> Work instruction:
Although the data below holds other lines too, output only those from the line with "KRAS group activates" up to and including the line with "MAPK1/MAPK3 activates ETS1", exactly as they appear.

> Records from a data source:
Interactions and regulation (reference wiring, genes placed by orthology)
TGFB1/TGFB2/TGFB3 activates TGFBR1/TGFBR2.
TGFBR1/TGFBR2 activates SMAD2/SMAD3.
CDK4/CDK6 binds CCND1/CCND2/CCND3.
The complex of CDK4/CDK6 + CCND1/CCND2/CCND3 inhibits RB1/RBL1/RBL2 by phosphorylation.
RB1/RBL1/RBL2 inhibits E2F1 group (E2F1, E2F2, E2F3, E2F4, E2F5).
E2F1 group induces expression of MYBL2 and FOXM1.
MYBL2 binds LIN9 group (LIN9, LIN37, LIN52, LIN54, RBBP4, 102951060 [LIN9]).
FOXM1 binds LIN9 group.
PIK3CD group (PIK3CD, PIK3CA, PIK3CB, PIK3R3, PIK3R1, PIK3R2) indirectly inhibits FOXO1/FOXO3.
FOXO1/FOXO3 binds SMAD2/SMAD3.
102959211 [MHC1] group (102959211 [MHC1], 102970351 [MHC1], 102970631 [MHC1], 102958279 [MHC1], 102965588 [MHC1], 102965871 [MHC1], 102961195 [MHC1]) indirectly induces expression of CDKN1A.
CDKN1A inhibits the complex of CDK2 + CCNE2/CCNE1.
The complex of CDK2 + CCNE2/CCNE1 inhibits RB1/RBL1/RBL2 by phosphorylation.
SIRT1 inhibits FOXO3.
FOXO3 induces expression of CDKN1A.
CDKN1A inhibits the complex of CDK2 + CCNA1/CCNA2, the complex of CDK2 + CCNE2/CCNE1 and the complex of CDK4/CDK6 + CCND1/CCND2/CCND3.
The complex of CDK4/CDK6 + CCND1/CCND2/CCND3 inhibits RB1/RBL1/RBL2 by phosphorylation.
The complex of CDK2 + CCNE2/CCNE1 inhibits RB1/RBL1/RBL2 by phosphorylation.
The complex of CDK2 + CCNA1/CCNA2 activates MYBL2 by phosphorylation.
PTEN inhibits Phosphatidylinositol-3,4,5-trisphosphate.
Phosphatidylinositol-3,4,5-trisphosphate activates AKT3/AKT2.
AKT3/AKT2 inhibits FOXO3 and TSC1/TSC2 by phosphorylation.
TSC1/TSC2 inhibits RHEB.
RHEB activates MTOR.
MTOR indirectly activates TP53.
TP53 induces expression of CDKN1A.
The complex of SMAD2/SMAD3 + FOXO1/FOXO3 induces expression of CDKN1A.
CDK2 binds CCNE2/CCNE1.
KRAS group (KRAS, NRAS, RRAS, RRAS2, MRAS, HRAS) activates PIK3CD group, RASSF5 and RAF1.
KRAS group activates Hydroxyl radical/Hydrogen peroxide.
PIK3CD group activates Phosphatidylinositol-3,4,5-trisphosphate.
RASSF5 activates HIPK2 group (HIPK2, HIPK3, HIPK1, HIPK4) and PPP1CC/PPP1CA/PPP1CB.
HIPK2 group activates TP53 by phosphorylation.
PPP1CC/PPP1CA/PPP1CB activates RB1/RBL1/RBL2 by dephosphorylation.
RAF1 activates MAP2K1/MAP2K2 by phosphorylation.
MAP2K1/MAP2K2 activates MAPK1/MAPK3 by phosphorylation.
MAPK1/MAPK3 activates ETS1 and MAPK13 group (MAPK13, MAPK12, MAPK11, MAPK14) by phosphorylation.
MAPK13 group activates TP53 by phosphorylation.
TP53 activates GADD45B/GADD45A.
GADD45B/GADD45A inhibits the complex of CDK1 + CCNB1/CCNB2/CCNB3.
Hydroxyl radical/Hydrogen peroxide activates MAP2K3/MAP2K6.
MAP2K3/MAP2K6 activates MAPK13 group by phosphorylation.
The complex of RASSF5 + FBXW11/BTRC inhibits MDM2.
MDM2 inhibits TP53.
The complex of MRE11 + RAD50 + NBN binds RAD50.
The complex of MRE11 + RAD50 + NBN activates ATM by phosphorylation.
ATM inhibits SQSTM1.
ATM activates CHEK2 by phosphorylation.
CHEK2 activates TP53 by phosphorylation.
SQSTM1 inhibits GATA4.
GATA4 induces expression of TRAF3IP2 and IL1A.
IL1A indirectly activates NFKB1/RELA.
TRAF3IP2 indirectly activates NFKB1/RELA.
The complex of RAD9A/RAD9B + RAD1 + HUS1 binds RAD1.
The complex of RAD9A/RAD9B + RAD1 + HUS1 activates ATR by phosphorylation.
ATR activates CHEK1 by phosphorylation.
ATR inhibits SQSTM1.
CHEK1 activates TP53 by phosphorylation.
CHEK1 inhibits CDC25A by phosphorylation.
CDC25A activates the complex of CDK1 + CCNB1/CCNB2/CCNB3, the complex of CDK2 + CCNE2/CCNE1 and the complex of CDK4/CDK6 + CCND1/CCND2/CCND3.
The complex of CDK2 + CCNE2/CCNE1 inhibits RB1/RBL1/RBL2 by phosphorylation.
The complex of CDK4/CDK6 + CCND1/CCND2/CCND3 inhibits RB1/RBL1/RBL2 by phosphorylation.
SIRT1 inhibits TP53.
CDK2 binds CCNA1/CCNA2.
CDK1 binds CCNB1/CCNB2/CCNB3.
Sirolimus inhibits MTOR.
MTOR inhibits EIF4EBP1 by phosphorylation.
MAPKAPK2 inhibits ZFP36L1 by phosphorylation.
Calcium cation activates CALM3 group (CALM3, CALML3, CALM2, CALML6, CALM1, CALML4, 102963939 [CALM], 102960923 [CALM], 102971520 [CALM]) and CAPN1.
CAPN1 activates IL1A.
CALM3 group activates PPP3CA group (PPP3CA, PPP3CC, PPP3CB, PPP3R1, PPP3R2).
PPP3CA group activates NFATC2/NFATC3/NFATC4 by dephosphorylation.
SLC25A4 group (SLC25A4, SLC25A6, SLC25A5, SLC25A31, 102962163 [SLC25A4S]) binds the complex of SLC25A4 group + VDAC1/VDAC2/VDAC3 + PPID.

> Output:
KRAS group activates Hydroxyl radical/Hydrogen peroxide.
PIK3CD group activates Phosphatidylinositol-3,4,5-trisphosphate.
RASSF5 activates HIPK2 group (HIPK2, HIPK3, HIPK1, HIPK4) and PPP1CC/PPP1CA/PPP1CB.
HIPK2 group activates TP53 by phosphorylation.
PPP1CC/PPP1CA/PPP1CB activates RB1/RBL1/RBL2 by dephosphorylation.
RAF1 activates MAP2K1/MAP2K2 by phosphorylation.
MAP2K1/MAP2K2 activates MAPK1/MAPK3 by phosphorylation.
MAPK1/MAPK3 activates ETS1 and MAPK13 group (MAPK13, MAPK12, MAPK11, MAPK14) by phosphorylation.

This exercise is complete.